陆景纯洗了一把脸,走去开门,“权先生。”她打着招呼。
“换衣服,准备出门。”权寰宇说道。
註意到她的眼眶下有点红,似乎刚发/洩过一样,他忍着问她的冲动。
“好,请给我五分钟。”陆景纯重新关上门。
换好衣服后,她推开门,发现男人站在门口旁边等着。
“权先生,久等了。”陆景纯低下头说道。
权寰宇看着她一身职业装,眉头不经意间皱起,“太正式了,换一件比较休闲的。”
陆景纯第一次听到有人说工作的时候嫌衣服比较职业的,她没说什么,只是点头进去换着衣服。

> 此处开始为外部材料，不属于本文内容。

3. N-Acetyl-D-glucosamine transport via PEP:Pyr PTS, EC 2.7.1.69
   N-acetyl-D-glucosamine [extracellular space] + Phosphoenolpyruvate [cytosol] -> N-acetyl-D-glucosamine 6-phosphate(2-) [cytosol] + Pyruvate [cytosol]
   Genes: (SAT0131_RS01205 or SAT0131_RS08985) and (SAT0131_RS01205 or SAT0131_RS08985) and unknown gene and SAT0131_RS05500

4. N-acetylneuraminic acid uptake via ABC transporter
   N-acetylneuraminate [extracellular space] + ATP [cytosol] + Water [cytosol] -> N-acetylneuraminate [cytosol] + ADP [cytosol] + proton [cytosol] + hydrogenphosphate [cytosol]

5. R acetoin diffusion
   (R)-Acetoin [extracellular space] <-> (R)-Acetoin [cytosol]

6. acetate transporter
   Acetate [extracellular space] <-> Acetate [cytosol]

7. Adenosine Transport Cnt3
   Adenosine [extracellular space] + proton [extracellular space] <-> Adenosine [cytosol] + proton [cytosol]
   Genes: SAT0131_RS02790

8. 2-oxoglutarate reversible transport via symport
   2-Oxoglutarate [extracellular space] + proton [extracellular space] <-> 2-Oxoglutarate [cytosol] + proton [cytosol]
   Genes: SAT0131_RS14770

9. L-alanyl-L-aspartate transport via ABC system
   L-alanyl-L-aspartate [extracellular space] + ATP [cytosol] + Water [cytosol] -> ADP [cytosol] + L-alanyl-L-aspartate [cytosol] + proton [cytosol] + hydrogenphosphate [cytosol]
   Genes: (SAT0131_RS05015 or SAT0131_RS04995) or (SAT0131_RS04985 or SAT0131_RS05035) or (SAT0131_RS04990 or SAT0131_RS05010) or SAT0131_RS13310 or (SAT0131_RS01040 or SAT0131_RS05005 or SAT0131_RS05000)

10. L-alanyl-L-glutamine transport via ABC system
   L-alanyl-L-glutamine [extracellular space] + ATP [cytosol] + Water [cytosol] -> ADP [cytosol] + L-alanyl-L-glutamine [cytosol] + proton [cytosol] + hydrogenphosphate [cytosol]
   Genes: (SAT0131_RS04995 or SAT0131_RS05015) or (SAT0131_RS04985 or SAT0131_RS05035) or (SAT0131_RS05010 or SAT0131_RS04990) or SAT0131_RS13310 or (SAT0131_RS05005 or SAT0131_RS01040 or SAT0131_RS05000)

11. L-alanyl-L-glutamate transport via ABC system
   L-alanyl-L-glutamate [extracellular space] + ATP [cytosol] + Water [cytosol] -> ADP [cytosol] + L-alanyl-L-glutamate [cytosol] + proton [cytosol] + hydrogenphosphate [cytosol]
   Genes: (SAT0131_RS05015 or SAT0131_RS04995) or (SAT0131_RS05035 or SAT0131_RS04985) or (SAT0131_RS05010 or SAT0131_RS04990) or SAT0131_RS13310 or (SAT0131_RS05000 or SAT0131_RS01040 or SAT0131_RS05005)

12. L-alanylglycine transport via ABC system
   L-alanylglycine [extracellular space] + ATP [cytosol] + Water [cytosol] -> ADP [cytosol] + L-alanylglycine [cytosol] + proton [cytosol] + hydrogenphosphate [cytosol]
   Genes: (SAT0131_RS05015 or SAT0131_RS04995) or (SAT0131_RS04985 or SAT0131_RS05035) or (SAT0131_RS04990 or SAT0131_RS05010) or SAT0131_RS13310 or (SAT0131_RS01040 or SAT0131_RS05005 or SAT0131_RS05000)

13. L-alanyl-L-histidine transport via ABC system
   L-alanyl-L-histidine [extracellular space] + ATP [cytosol] + Water [cytosol] -> ADP [cytosol] + L-alanyl-L-histidine [cytosol] + proton [cytosol] + hydrogenphosphate [cytosol]
   Genes: (SAT0131_RS05015 or SAT0131_RS04995) or (SAT0131_RS04985 or SAT0131_RS05035) or (SAT0131_RS05010 or SAT0131_RS04990) or SAT0131_RS13310 or (SAT0131_RS05000 or SAT0131_RS05005 or SAT0131_RS01040)
Pentose phosphate pathway, non-oxidative phase, fructose-6P => ribose-5P (module M00007, complete in this genome)
Step 1: D-Fructose 6-phosphate + D-Glyceraldehyde 3-phosphate <=> D-Erythrose 4-phosphate + D-Xylulose 5-phosphate (R01067, EC 2.2.1.1). Catalysed by transketolase: LK994_02805, LK994_03135.
Step 2: D-Erythrose 4-phosphate + D-Fructose 6-phosphate <=> Sedoheptulose 7-phosphate + D-Glyceraldehyde 3-phosphate. Sedoheptulose 7-phosphate + D-Glyceraldehyde 3-phosphate <=> D-Erythrose 4-phosphate + D-Fructose 6-phosphate (R08575, EC 2.2.1.2). Catalysed by transaldolase: fsa (LK994_11885).
Step 3: Sedoheptulose 7-phosphate + D-Glyceraldehyde 3-phosphate <=> D-Ribose 5-phosphate + D-Xylulose 5-phosphate (R01641, EC 2.2.1.1). Catalysed by transketolase: LK994_02805, LK994_03135.
Step 4: D-Xylulose 5-phosphate <=> D-Ribulose 5-phosphate. D-Ribulose 5-phosphate <=> D-Xylulose 5-phosphate (R01529, EC 5.1.3.1). Catalysed by ribulose-phosphate 3-epimerase: rpe (LK994_13695).
Step 5: D-Ribulose 5-phosphate <=> D-Ribose 5-phosphate. D-Ribose 5-phosphate <=> D-Ribulose 5-phosphate (R01056, EC 5.3.1.6). Catalysed by ribose 5-phosphate isomerase B: rpiB (LK994_05630).

Coenzyme A biosynthesis, pantothenate => CoA (module M00120, complete in this genome)
Step 1: Pantothenate <=> D-4'-Phosphopantothenate. ATP + Pantothenate <=> ADP + D-4'-Phosphopantothenate (R03018, EC 2.7.1.33). Catalysed by type III pantothenate kinase: LK994_05490.
Step 2: D-4'-Phosphopantothenate <=> (R)-4'-Phosphopantothenoyl-L-cysteine. CTP + D-4'-Phosphopantothenate + L-Cysteine <=> CMP + Diphosphate + (R)-4'-Phosphopantothenoyl-L-cysteine (R04231, EC 6.3.2.5). Catalysed by phosphopantothenoylcysteine decarboxylase / phosphopantothenate---cysteine ligase: coaBC (LK994_08045).
Step 3: (R)-4'-Phosphopantothenoyl-L-cysteine <=> Pantetheine 4'-phosphate. (R)-4'-Phosphopantothenoyl-L-cysteine <=> Pantetheine 4'-phosphate + CO2 (R03269, EC 4.1.1.36). Catalysed by phosphopantothenoylcysteine decarboxylase / phosphopantothenate---cysteine ligase: coaBC.
Step 4: Pantetheine 4'-phosphate <=> Dephospho-CoA. ATP + Pantetheine 4'-phosphate <=> Diphosphate + Dephospho-CoA (R03035, EC 2.7.7.3). Catalysed by pantetheine-phosphate adenylyltransferase: coaD (LK994_13215).
Step 5: Dephospho-CoA <=> CoA. ATP + Dephospho-CoA <=> ADP + CoA (R00130, EC 2.7.1.24). Catalysed by dephospho-CoA kinase: coaE (LK994_09145).

Biotin biosynthesis, pimeloyl-ACP/CoA => biotin (module M00123, complete in this genome)
Step 1: Pimeloyl-[acyl-carrier protein] <=> 8-Amino-7-oxononanoate. Pimeloyl-[acyl-carrier protein] + L-Alanine <=> 8-Amino-7-oxononanoate + Acyl-carrier protein + CO2 (R10124, EC 2.3.1.47). Catalysed by 8-amino-7-oxononanoate synthase: LK994_11465.
Step 2: New starting compound: Pimeloyl-CoA <=> 8-Amino-7-oxononanoate. Pimeloyl-CoA + L-Alanine <=> 8-Amino-7-oxononanoate + CoA + CO2 (R03210, EC 2.3.1.47). Catalysed by 8-amino-7-oxononanoate synthase: LK994_11465.
Step 3: 8-Amino-7-oxononanoate <=> 7,8-Diaminononanoate. S-Adenosyl-L-methionine + 8-Amino-7-oxononanoate <=> S-Adenosyl-4-methylthio-2-oxobutanoate + 7,8-Diaminononanoate (R03231, EC 2.6.1.62). Catalysed by adenosylmethionine---8-amino-7-oxononanoate aminotransferase: bioA (LK994_11455).
Step 4: 7,8-Diaminononanoate <=> Dethiobiotin. ATP + 7,8-Diaminononanoate + CO2 <=> ADP + Orthophosphate + Dethiobiotin (R03182, EC 6.3.3.3). Catalysed by dethiobiotin synthetase: bioD (LK994_11460).
Step 5: Dethiobiotin <=> Biotin. Dethiobiotin + Sulfur donor + 2 S-Adenosyl-L-methionine + 2 e- + 2 H+ <=> Biotin + 2 L-Methionine + 2 5'-Deoxyadenosine (R01078, EC 2.8.1.6). Catalysed by biotin synthase: bioB (LK994_11470).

“权先生,这件可以吗?”陆景纯换上了一件淡藕色的连衣裙,因为是出差的原因,所以她没有带太多的便服来。
好在,权寰宇点了点头,“可以。”
陆景纯跟着他离开酒店,走到租来的车旁,权寰宇直接给她打开了副驾驶的门,陆景纯有些受宠若惊。
“这”她想说什么,抬头看见他皱起的眉头,才发现,自己又犯傻了,陆景纯直接闭嘴,坐在车上。

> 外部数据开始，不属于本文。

One subsystem of 2014_05_05_model (marichards/methanococcus), a genome-scale metabolic model of Methanococcus maripaludis S2: 3 reactions and 1 gene.
The model file names no subsystems; reactions are grouped by the subsystem or pathway that their identifiers have in BiGG, VMH, KEGG or MetaCyc.

- H + NADPH + Dihydrofolate -> NADP + Tetrahydrofolate in the cytosol. 5,6,7,8-Tetrahydrofolate:NADP+ oxidoreductase (EC 1.5.1.3), encoded by unknown gene.
- H + NADH + 5-10-Methylenetetrahydrofolate -> NAD + 5-Methyltetrahydrofolate in the cytosol. 5-methyltetrahydrofolate:NAD+ oxidoreductase (EC 1.5.1.20), encoded by fig|267377.1.peg.981.
- 2 H + 2 NADPH + Folate -> 2 NADP + Tetrahydrofolate in the cytosol. dihydrofolate reductase (EC 1.5.1.3), encoded by unknown gene.

Subsystem: One carbon pool by folate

权寰宇不动声色,直接把门带上,坐在驾驶座上,发动着车子。
“权先生,我们现在是要出席会议吗?”陆景纯问道。
“嗯。”权寰宇的话并不多。
看着他有些严肃的脸,陆景纯剩下的问题也没有问,瞬间变得安静。看着车子停在了仁心医院的停车场,她疑惑看着男人。

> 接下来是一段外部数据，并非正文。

Metabolic pathways - Roseateles sp. DAIF2 (part 3 of 8)
KEGG pathway kia01100
Organism: Roseateles sp. DAIF2 (Prokaryotes > Bacteria > Betaproteobacteria > Roseateles)

Pyrimidine ribonucleotide biosynthesis, UMP => UDP/UTP,CDP/CTP (module M00052, complete in this genome)
3) UTP <=> CTP. ATP + UTP + Ammonia <=> ADP + Orthophosphate + CTP (R00571, EC 6.3.4.2). Catalysed by CTP synthase: G8A07_16270. Alternatively: ATP + UTP + L-Glutamine + H2O <=> ADP + Orthophosphate + CTP + L-Glutamate (R00573, EC 6.3.4.2). Catalysed by CTP synthase: G8A07_16270.
4) CTP <=> CDP. ATP + CDP <=> ADP + CTP (R00570, EC 2.7.4.6). Catalysed by nucleoside-diphosphate kinase: ndk.

Tyrosine degradation, tyrosine => homogentisate (module M00044, complete in this genome)
1) L-Tyrosine <=> 3-(4-Hydroxyphenyl)pyruvate. L-Tyrosine + 2-Oxoglutarate <=> 3-(4-Hydroxyphenyl)pyruvate + L-Glutamate (R00734, EC 2.6.1.57, 2.6.1.9). Catalysed by histidinol-phosphate aminotransferase: G8A07_22660, G8A07_22745; aromatic-amino-acid transaminase: G8A07_01785, G8A07_16135.
2) 3-(4-Hydroxyphenyl)pyruvate <=> Homogentisate. 3-(4-Hydroxyphenyl)pyruvate + Oxygen <=> Homogentisate + CO2 (R02521, EC 1.13.11.27). Catalysed by 4-hydroxyphenylpyruvate dioxygenase: hppD (G8A07_24620).
3) Homogentisate <=> 4-Maleylacetoacetate. Homogentisate + Oxygen <=> 4-Maleylacetoacetate (R02519, EC 1.13.11.5). Catalysed by homogentisate 1,2-dioxygenase: G8A07_08185.
4) 4-Maleylacetoacetate <=> 4-Fumarylacetoacetate (R03181, EC 5.2.1.2). Catalysed by maleylacetoacetate isomerase: maiA (G8A07_07915).
5) 4-Fumarylacetoacetate <=> Acetoacetate + Fumarate. Acetoacetate + Fumarate <=> 4-Fumarylacetoacetate + H2O (R01364, EC 3.7.1.2). Catalysed by fumarylacetoacetase: fahA (G8A07_08190), fahA (G8A07_26655); fumarylacetoacetate (FAA) hydrolase: G8A07_02655.

Histidine degradation, histidine => N-formiminoglutamate => glutamate (module M00045, complete in this genome)
1) L-Histidine <=> Urocanate. L-Histidine <=> Urocanate + Ammonia (R01168, EC 4.3.1.3). Catalysed by histidine ammonia-lyase: hutH (G8A07_20520).
2) Urocanate <=> 4-Imidazolone-5-propanoate. 4-Imidazolone-5-propanoate <=> Urocanate + H2O (R02914, EC 4.2.1.49). Catalysed by urocanate hydratase: hutU (G8A07_20510).
3) 4-Imidazolone-5-propanoate <=> N-Formimino-L-glutamate. 4-Imidazolone-5-propanoate + H2O <=> N-Formimino-L-glutamate (R02288, EC 3.5.2.7). Catalysed by imidazolonepropionase: G8A07_20495.
4) N-Formimino-L-glutamate <=> N-Formyl-L-glutamate. N-Formimino-L-glutamate + H2O <=> N-Formyl-L-glutamate + Ammonia (R02286, EC 3.5.3.13). Catalysed by formimidoylglutamate deiminase: hutF (G8A07_20485).
5) N-Formyl-L-glutamate <=> L-Glutamate. N-Formyl-L-glutamate + H2O <=> Formate + L-Glutamate (R00525, EC 3.5.1.68). Catalysed by N-formylglutamate deformylase: hutG (G8A07_20490).

NAD biosynthesis, aspartate => quinolinate => NAD (module M00115, complete in this genome)
1) L-Aspartate <=> Iminoaspartate. L-Aspartate + Oxygen <=> Iminoaspartate + Hydrogen peroxide (R00481, EC 1.4.3.16). Catalysed by L-aspartate oxidase: nadB (G8A07_18835).
2) Iminoaspartate <=> Quinolinate. Quinolinate + 2 H2O + Orthophosphate <=> Iminoaspartate + Glycerone phosphate (R04292, EC 2.5.1.72). Catalysed by quinolinate synthase: nadA (G8A07_18820).
3) Quinolinate <=> Nicotinate D-ribonucleotide. Nicotinate D-ribonucleotide + Diphosphate + CO2 <=> Quinolinate + 5-Phospho-alpha-D-ribose 1-diphosphate (R03348, EC 2.4.2.19). Catalysed by nicotinate-nucleotide pyrophosphorylase (carboxylating): G8A07_01535.
4) Nicotinate D-ribonucleotide <=> Deamino-NAD+. ATP + Nicotinate D-ribonucleotide <=> Diphosphate + Deamino-NAD+ (R03005, EC 2.7.7.18). Catalysed by nicotinate-nucleotide adenylyltransferase: nadD (G8A07_19070).
5) Deamino-NAD+ <=> NAD+. ATP + Deamino-NAD+ + L-Glutamine + H2O <=> AMP + Diphosphate + NAD+ + L-Glutamate (R00257, EC 6.3.5.1). Catalysed by NAD+ synthase (glutamine-hydrolysing): G8A07_19925.

Pentose phosphate pathway, non-oxidative phase, fructose-6P => ribose-5P (module M00007, complete in this genome)
1) D-Fructose 6-phosphate + D-Glyceraldehyde 3-phosphate <=> D-Erythrose 4-phosphate + D-Xylulose 5-phosphate (R01067, EC 2.2.1.1). Catalysed by transketolase: G8A07_07205, G8A07_07210, tkt (G8A07_25420).
2) D-Erythrose 4-phosphate + D-Fructose 6-phosphate <=> Sedoheptulose 7-phosphate + D-Glyceraldehyde 3-phosphate. Sedoheptulose 7-phosphate + D-Glyceraldehyde 3-phosphate <=> D-Erythrose 4-phosphate + D-Fructose 6-phosphate (R08575, EC 2.2.1.2). Catalysed by transaldolase: tal (G8A07_06165).
3) Sedoheptulose 7-phosphate + D-Glyceraldehyde 3-phosphate <=> D-Ribose 5-phosphate + D-Xylulose 5-phosphate (R01641, EC 2.2.1.1). Catalysed by transketolase: G8A07_07205, G8A07_07210, tkt.
4) D-Xylulose 5-phosphate <=> D-Ribulose 5-phosphate. D-Ribulose 5-phosphate <=> D-Xylulose 5-phosphate (R01529, EC 5.1.3.1). Catalysed by ribulose-phosphate 3-epimerase: rpe (G8A07_03630).
5) D-Ribulose 5-phosphate <=> D-Ribose 5-phosphate. D-Ribose 5-phosphate <=> D-Ribulose 5-phosphate (R01056, EC 5.3.1.6). Catalysed by ribose 5-phosphate isomerase A: rpiA (G8A07_16745).

Coenzyme A biosynthesis, pantothenate => CoA (module M00120, complete in this genome)
1) Pantothenate <=> D-4'-Phosphopantothenate. ATP + Pantothenate <=> ADP + D-4'-Phosphopantothenate (R03018, EC 2.7.1.33). Catalysed by type III pantothenate kinase: G8A07_24220.
2) D-4'-Phosphopantothenate <=> (R)-4'-Phosphopantothenoyl-L-cysteine. CTP + D-4'-Phosphopantothenate + L-Cysteine <=> CMP + Diphosphate + (R)-4'-Phosphopantothenoyl-L-cysteine (R04231, EC 6.3.2.5). Catalysed by phosphopantothenoylcysteine decarboxylase / phosphopantothenate---cysteine ligase: coaBC (G8A07_16870).
3) (R)-4'-Phosphopantothenoyl-L-cysteine <=> Pantetheine 4'-phosphate. (R)-4'-Phosphopantothenoyl-L-cysteine <=> Pantetheine 4'-phosphate + CO2 (R03269, EC 4.1.1.36). Catalysed by phosphopantothenoylcysteine decarboxylase / phosphopantothenate---cysteine ligase: coaBC.
4) Pantetheine 4'-phosphate <=> Dephospho-CoA. ATP + Pantetheine 4'-phosphate <=> Diphosphate + Dephospho-CoA (R03035, EC 2.7.7.3). Catalysed by pantetheine-phosphate adenylyltransferase: coaD (G8A07_22710).
5) Dephospho-CoA <=> CoA. ATP + Dephospho-CoA <=> ADP + CoA (R00130, EC 2.7.1.24). Catalysed by dephospho-CoA kinase: G8A07_06190.

Biotin biosynthesis, pimeloyl-ACP/CoA => biotin (module M00123, complete in this genome)
1) Pimeloyl-[acyl-carrier protein] <=> 8-Amino-7-oxononanoate. Pimeloyl-[acyl-carrier protein] + L-Alanine <=> 8-Amino-7-oxononanoate + Acyl-carrier protein + CO2 (R10124, EC 2.3.1.47). Catalysed by 8-amino-7-oxononanoate synthase: bioF (G8A07_23930).
2) New starting compound: Pimeloyl-CoA <=> 8-Amino-7-oxononanoate. Pimeloyl-CoA + L-Alanine <=> 8-Amino-7-oxononanoate + CoA + CO2 (R03210, EC 2.3.1.47). Catalysed by 8-amino-7-oxononanoate synthase: bioF.
3) 8-Amino-7-oxononanoate <=> 7,8-Diaminononanoate. S-Adenosyl-L-methionine + 8-Amino-7-oxononanoate <=> S-Adenosyl-4-methylthio-2-oxobutanoate + 7,8-Diaminononanoate (R03231, EC 2.6.1.62). Catalysed by adenosylmethionine---8-amino-7-oxononanoate aminotransferase: G8A07_23935.
4) 7,8-Diaminononanoate <=> Dethiobiotin. ATP + 7,8-Diaminononanoate + CO2 <=> ADP + Orthophosphate + Dethiobiotin (R03182, EC 6.3.3.3). Catalysed by dethiobiotin synthetase: bioD (G8A07_23925).
5) Dethiobiotin <=> Biotin. Dethiobiotin + Sulfur donor + 2 S-Adenosyl-L-methionine + 2 e- + 2 H+ <=> Biotin + 2 L-Methionine + 2 5'-Deoxyadenosine (R01078, EC 2.8.1.6). Catalysed by biotin synthase: bioB (G8A07_23920).

Homoprotocatechuate degradation, homoprotocatechuate => 2-oxohept-3-enedioate (module M00533, complete in this genome)
1) 3,4-Dihydroxyphenylacetate <=> 2-Hydroxy-5-carboxymethylmuconate semialdehyde. 3,4-Dihydroxyphenylacetate + Oxygen <=> 2-Hydroxy-5-carboxymethylmuconate semialdehyde (R03303, EC 1.13.11.15). Catalysed by 3,4-dihydroxyphenylacetate 2,3-dioxygenase: hpaD (G8A07_25145).
2) 2-Hydroxy-5-carboxymethylmuconate semialdehyde <=> 5-Carboxymethyl-2-hydroxymuconate. 2-Hydroxy-5-carboxymethylmuconate semialdehyde + NAD+ + H2O <=> 5-Carboxymethyl-2-hydroxymuconate + NADH + H+ (R04418, EC 1.2.1.60). Catalysed by 5-carboxymethyl-2-hydroxymuconic-semialdehyde dehydrogenase: hpaE (G8A07_25150).
3) 5-Carboxymethyl-2-hydroxymuconate <=> 5-Carboxy-2-oxohept-3-enedioate (R04379, EC 5.3.3.10). Catalysed by 5-carboxymethyl-2-hydroxymuconate isomerase: G8A07_25140.
4) 5-Carboxy-2-oxohept-3-enedioate <=> 2-Hydroxyhepta-2,4-dienedioate. 5-Carboxy-2-oxohept-3-enedioate <=> 2-Hydroxyhepta-2,4-dienedioate + CO2 (R04380, EC 4.1.1.68). Catalysed by 5-oxopent-3-ene-1,2,5-tricarboxylate decarboxylase / 2-hydroxyhepta-2,4-diene-1,7-dioate isomerase: G8A07_25155, G8A07_25160.
5) 2-Hydroxyhepta-2,4-dienedioate <=> 2-Oxohept-3-enedioate. 2-Oxohept-3-enedioate <=> 2-Hydroxyhepta-2,4-dienedioate (R04134, EC 5.3.3.-). Catalysed by 5-oxopent-3-ene-1,2,5-tricarboxylate decarboxylase / 2-hydroxyhepta-2,4-diene-1,7-dioate isomerase: G8A07_25155, G8A07_25160.

Molybdenum cofactor biosynthesis, GTP => molybdenum cofactor (module M00880, complete in this genome)
1) GTP <=> (8S)-3',8-Cyclo-7,8-dihydroguanosine 5'-triphosphate. GTP + S-Adenosyl-L-methionine + Reduced acceptor <=> (8S)-3',8-Cyclo-7,8-dihydroguanosine 5'-triphosphate + 5'-Deoxyadenosine + L-Methionine + Acceptor (R09394, EC 4.1.99.22). Catalysed by GTP 3',8-cyclase: moaA (G8A07_18715).
2) (8S)-3',8-Cyclo-7,8-dihydroguanosine 5'-triphosphate <=> Precursor Z. (8S)-3',8-Cyclo-7,8-dihydroguanosine 5'-triphosphate + H2O <=> Precursor Z + Diphosphate (R11372, EC 4.6.1.17). Catalysed by cyclic pyranopterin monophosphate synthase: moaC (G8A07_26220).
3) Precursor Z <=> Molybdopterin. Precursor Z + 2 Thiocarboxy-[sulfur-carrier protein] <=> Molybdopterin + 2 Sulfur-carrier protein (R09395, EC 2.8.1.12). Catalysed by molybdopterin synthase catalytic subunit: G8A07_18855.
4) Molybdopterin <=> Adenylated molybdopterin. ATP + Molybdopterin <=> Diphosphate + Adenylated molybdopterin (R09726, EC 2.7.7.75). Catalysed by molybdopterin adenylyltransferase: mog (G8A07_16235).
5) Adenylated molybdopterin <=> Molybdoenzyme molybdenum cofactor. Adenylated molybdopterin + Molybdate <=> Molybdoenzyme molybdenum cofactor + AMP + H2O (R09735, EC 2.10.1.1). Catalysed by molybdopterin molybdotransferase: G8A07_17845, G8A07_18730.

“为什么会到这裏?”陆景纯的心有些紧张。仁心医院,不就是弟弟所在的医院吗?
权寰宇被她白痴的问题弄得脸色有些黑。陆景纯误以为他这是不舒服所以才这样。
“权先生,你哪裏不舒服了?”她关心着,心裏则是有些期待,能够看上弟弟一眼。
权寰宇看见她毫不掩饰的期待,嘆息一声,故意沈着嗓子,“走吧。”
看见他推开车门,陆景纯的心也跟着雀跃着,解开了安全带,她推开门直接跟上权寰宇的步伐。
一路沈默,直到来到医院,陆景纯低下头,生怕被宋连心的人认出,权寰宇像是变戏法那样,一顶鸭舌帽直接套在她的头上。
觉得头一重,陆景纯惊愕抬起眼眸,心裏烫过一种暖流,像火山爆发前蔓延的熔浆,她那些冰冷,瞬间消失无踪。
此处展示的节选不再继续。